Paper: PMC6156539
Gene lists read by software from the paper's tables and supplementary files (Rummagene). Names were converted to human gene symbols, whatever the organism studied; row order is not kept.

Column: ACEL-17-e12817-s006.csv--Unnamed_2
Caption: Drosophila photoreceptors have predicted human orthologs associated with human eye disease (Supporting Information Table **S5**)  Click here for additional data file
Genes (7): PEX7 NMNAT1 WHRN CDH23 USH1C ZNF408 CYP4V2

____

= TASK DIRECTIONS =
Search the entries above for "human". Show every line that has it.

= SOLUTION =
Gene lists read by software from the paper's tables and supplementary files (Rummagene). Names were converted to human gene symbols, whatever the organism studied; row order is not kept.
Caption: Drosophila photoreceptors have predicted human orthologs associated with human eye disease (Supporting Information Table **S5**)  Click here for additional data file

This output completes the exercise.